Published by Scribner
Publication date: June 13th 2017
I’m a sucker for fiction about books and bookstores so to find a novel about them that is also set in Denver, Colorado (where I lived and still have family living) means I didn’t have any choice but to read Midnight at the Bright Ideas Bookstore. Add in the fact that in the first ten pages, Lydia, a kindhearted bookseller, discovers Joey, one of her favorite misfit customers, has hung himself in the store and you have my attention. Oh, and he has a picture of her from when she was ten-years-old in the front pocket of his jeans. A picture she’s never seen before. BOOM! Questions exploding everywhere and I want answers.
As if the present weren’t dramatic enough author Matthew Sullivan gives the gentle Lydia quite the past—when she was ten her best friend and her best friend’s parents were brutally killed and Lydia survived by hiding under the kitchen sink. After which her father moved her out of Denver and into a tiny mountain town. Now, almost twenty years later she is back and a young man she knew only as a customer is dead with a photo of her as a child and he’s left her his few possessions. Who is he? And what is he trying to tell her? Here is where Sullivan shines. He seeds Midnight with the kind of characters that catch and keep the interest. Not just the lovely Lydia, who is the epitome of book store goodness—a kindly introvert with the magical ability to listen to customers and find their perfect book, but also her father, Joey, her childhood friend Raj and the various people who work at and populate the bookstore. They’re all the perfect accompaniment to a mystery that takes place in the present and the past.
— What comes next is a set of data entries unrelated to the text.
Organism: Homo sapiens
Source: Harmonizome
Sets of genes/proteins extracted from pathway figures in research publications using optical character recognition, updated for 2024

## PMC2854249__F1
Mammalian autophagy: core molecular machinery and signaling regulation (Pathway Figure Optical Character Recognition, )
Genes: AMBRA1, TP53INP2, ULK1, UVRAG, VMP1

## PMC3114084__F2
Titin domain arrangement in the cardiac sarcomere and connectivity within a mechanical signaling network (Pathway Figure Optical Character Recognition, )
Genes: FHL1, FHL2, NBR1

## PMC3064126__F6
PHEX, DMP1, matrix extracellular phosphoglycoprotein (MEPE), and ASARM peptides are proposed to dynamically regulate FGF23 expression in bone (Pathway Figure Optical Character Recognition, )
Genes: DMP1, FGF23, PHEX, VIT

## PMC2945208__F1
KEEPING AN EYE ON RETINOBLASTOMA CONTROL OF HUMAN EMBRYONIC STEM CELLS (Pathway Figure Optical Character Recognition, )
Genes: CDC25A, CDK2, CDK6

## PMC3249400__F4
AMP-activated protein kinase (AMPK) signaling pathway coordinates cell growth, autophagy, & metabolism (Pathway Figure Optical Character Recognition, )
Genes: CRY1, FASN, HDAC5, SIRT1

## PMC3123543__F4
Overlaid networks predicted by the PLS method and generated by IPA pathway designer (Pathway Figure Optical Character Recognition, )
Genes: ELF2, EREG, MIDN, TES

## PMC2916406__F7
New model for a novel role of p38 MAPK in the DNA damage response in cancer cells (Pathway Figure Optical Character Recognition, )
Genes: ATM, ATR, CDK1

## PMC2975074__F3
Cell stress response: activation of the aggresome pathway, HSPs, and transcriptional response (Pathway Figure Optical Character Recognition, )
Genes: HDAC6, HSF1, VCP

## PMC3157194__F4
Interaction between MAPK signaling pathway-related genes and miRNAs (Pathway Figure Optical Character Recognition, )
Genes: EGFR, FOS, KRAS, MRAS, NLK, NTF3

## PMC2728746__F7
Proposed model for the mitogen-activated protein kinase kinase 4 (MEK4) regulation of human prostate cell motility and for its inhibition by genistein (Pathway Figure Optical Character Recognition, )
Genes: ENG, MAPKAPK2, SMAD1, SMAD3

## PMC3011892__F4
Cell cycle pathway containing Treponema denticola differentially regulated genes in calvarial bone compared with sham-infected controls at P ≤ 0.05, adapted from Pathway Express and using the Kyoto Encyclopedia of Genes and Genomes nomenclature (Pathway Figure Optical Character Recognition, )
Genes: BUB3, CDK2, CDK7, MYT1, PCNA

## PMC2740411__F8
Transcriptional regulation of cell cycle arrest gene p21 by ZBTB5 (Pathway Figure Optical Character Recognition, )
Genes: BCOR, SP1, ZBTB5

## PMC2883511__F1
Signaling pathways and targets for LAM (Pathway Figure Optical Character Recognition, )
Genes: EIF4E, MTOR, PDK1, RHEB, RHO

## PMC2861543__F6
Differential role for endocytosis in receptor-dependent Nox1 generation of ROS and activation of cellular signalling (Pathway Figure Optical Character Recognition, )
Genes: ATF1, EGFR, NOX1

## PMC2815088__F6
Hexosamine Signaling Pathway: O-GlcNAc cycling in feast or famine (Pathway Figure Optical Character Recognition, )
Genes: MTOR, OGA, OGT, POLI

## PMC3163839__F2
Sirt1 activity as it relates to AD etiology (Pathway Figure Optical Character Recognition, )
Genes: ADAM10, FOXO3, RARB, SIRT1

## PMC3160087__F7
Model of the role of the Nodal and Cripto signaling pathways in mouse XEN cell differentiation (Pathway Figure Optical Character Recognition, )
Genes: NODAL, SMAD2, SMAD4, CRIPTO

## PMC3203691__F3
CXCL10/IP-10 in Infectious Diseases Pathogenesis and Potential Therapeutic Implications (Pathway Figure Optical Character Recognition, )
Genes: CD4, CXCL9, ICAM1, IFNG

## PMC2834542__F5
Actin cytoskeleton signaling pathway as represented by Ingenuity Pathway Analysis (Pathway Figure Optical Character Recognition, )
Genes: ATR, CRK, RHOA

## PMC3057579__F9
Hypothetical diaphragm of HS7 induced apoptosis and inhibition of Wnt/Beta-catenin signaling pathway in HT-29 colon cancer cells (Pathway Figure Optical Character Recognition, )
Genes: BAX, CTNNB1, MMP7, TEF

## PMC2722780__F8
Putative BK-BKAP interactions derived from the BK interactome in mouse cochlea (Pathway Figure Optical Character Recognition, )
Genes: BAD, GAPDH, LIN7C, SET

## PMC3242881__F6a
Src REGULATES SPHINGOSINE-1-PHOSPHATE MEDIATED SMOOTH MUSCLE CELL MIGRATION (Pathway Figure Optical Character Recognition, )
Genes: GSK3B, S1PR1, S1PR3, SRC

## PMC2847412__F1
Endoplasmic reticulum stress response as a potential therapeutic target in multiple sclerosis (Pathway Figure Optical Character Recognition, )
Genes: ATF4, ATF6, ATF6B, EIF2A, F11, XBP1

## PMC3102743__F7
Nodal-Dependent Mesendoderm Specification Requires the Combinatorial Activities of FoxH1 and Eomesodermin (Pathway Figure Optical Character Recognition, )
Genes: EOMES, FOXH1, NODAL, SOX17

## PMC3080858__F6
PDP-1 Links the TGFB and IIS Pathways to Regulate Longevity, Development, and Metabolism (Pathway Figure Optical Character Recognition, )
Genes: AKT1, AKT2, IGF1, PDK1, PDP1, SKI

## PMC2869518__F3
Proximal signaling events in the TCR-coupled signaling pathway (Pathway Figure Optical Character Recognition, )
Genes: CD4, CDC42, GRB2, LAT, LCK

## PMC3030733__F1
Interventions in nuclear factor erythroid 2-related factor 2-Kelch-like ECH-associated protein 1 signaling pathway (Pathway Figure Optical Character Recognition, )
Genes: KEAP1, MAF, NQO1

## PMC3152870__F4
Signalling pathway of type III interferons (IFNs) compared with type II and type I IFNs (Pathway Figure Optical Character Recognition, )
Genes: IFNG, IFNGR1, IFNGR2, IRF9, STAT1

## PMC3109859__F6
Finding Homes for Orphan Cytochrome P450s: CYP4V2 and CYP4F22 in Disease States (Pathway Figure Optical Character Recognition, )
Genes: ALOX12B, ALOXE3, CYP4F22

## PMC3124513__F6
Integrated Bio-Entity Network: A System for Biological Knowledge Discovery (Pathway Figure Optical Character Recognition, )
Genes: CEBPA, FPR1, IL2, KCNK3, PTK2B, TPM3


Collection: PFOCR Pathway Figure Associations 2024
Organism: Homo sapiens
Source: Enrichr library Orphanet Augmented 2021
Set type: genes associated with a disease
Resource: http://www.orphadata.org/

Genes (101):
ACTL6A AHCY ALDH18A1 ARHGAP11A AURKA BUB1 BUB1B C1QBP CCNA2 CCNB1 CCT2 CCT3 CCT5 CDC25A CDC45 CDC6 CDCA2 CDCA5 CDCA8 CENPA CENPN CSE1L CTPS1 DARS2 DCLRE1A
DEPDC1B DNA2 DSCC1 DTL EXO1 FEN1 GART GEMIN5 GINS2 HASPIN HMMR HSPD1 KIF20A KIF2C KIF4A KNSTRN LIN9 MCM2 MCM3 MCM4 MCM6 MND1 MRPL37 MTHFD1 NARS2
NCAPD3 NCAPG NCAPG2 NCAPH NDC1 NPM1 NUF2 OIP5 ORC1 PAICS PARPBP PBK PCGF6 PLK4 POC1A POLE2 POLR1B POLR1E POP1 PRIM1 PUS7 PXMP2 RAD54B RANBP1 RCC1
RFC3 RFC5 RPP40 RRM1 SACK1D SHMT2 SKA3 SLC25A15 TEDC2 TIMELESS TIMM8A TMEM177 TMEM97 TMPO TPX2 TRAIP TTK TWNK UBE2T UNG URB2 WDHD1 ZNF367 ZNF887P ZWILCH
ZWINT

Gene set: Hyperornithinemia-hyperammonemia-homocitrullinuria syndrome ORPHA:415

Sullivan lays out the clues with a fiendish precision in Midnight. Joey has a message for Lydia and his method for sharing it with her is the sort of thing that thrills booklovers—a puzzle within the books themselves. He utilizes this love to take a firm grip on the reader’s attention and doesn’t let go. This control of the narrative is strong for the majority of Midnight, but slips in the last quarter when Sullivan takes a plot that teeters on the edge of plausibility and pushes it—hard. At that point, the focus slips from Lydia and Joey and falls far into her childhood and the people she knew then. Is it enough to shatter the novel’s hold or Sullivan’s cleverness in creating it? No, but it leaves cracks in the story’s credibility, leaving it, for me, as a good read instead of a great one.
hillary says
After reading your review I went and placed a hold at the library lol
Darlene says
Do you think this would provide much meaningful or fun conversation for a bookclub? We loved AJ Fikry.
susan says
I’m a sucker for bookstore types of stories too but this one sounds like a nahhh for me though I’m still thinking on it. What’s the best Denver novel you’ve ever read? hmm. I lived in Colorado for awhile too, and loved it. Kerouac’s On the Road has a bit of Denver in it … but I’m drawing a blank at the moment on other novels
Catherine says
Maybe add it to your TBR as a library book. The number of plots were a problem, but he did do a hell of a job with the bookish aspects.
The closest answer to Denver novels would be the Alan Gregory mystery series by Stephen White. They’re set in Boulder, but there are numerous Denver scenes. I love them!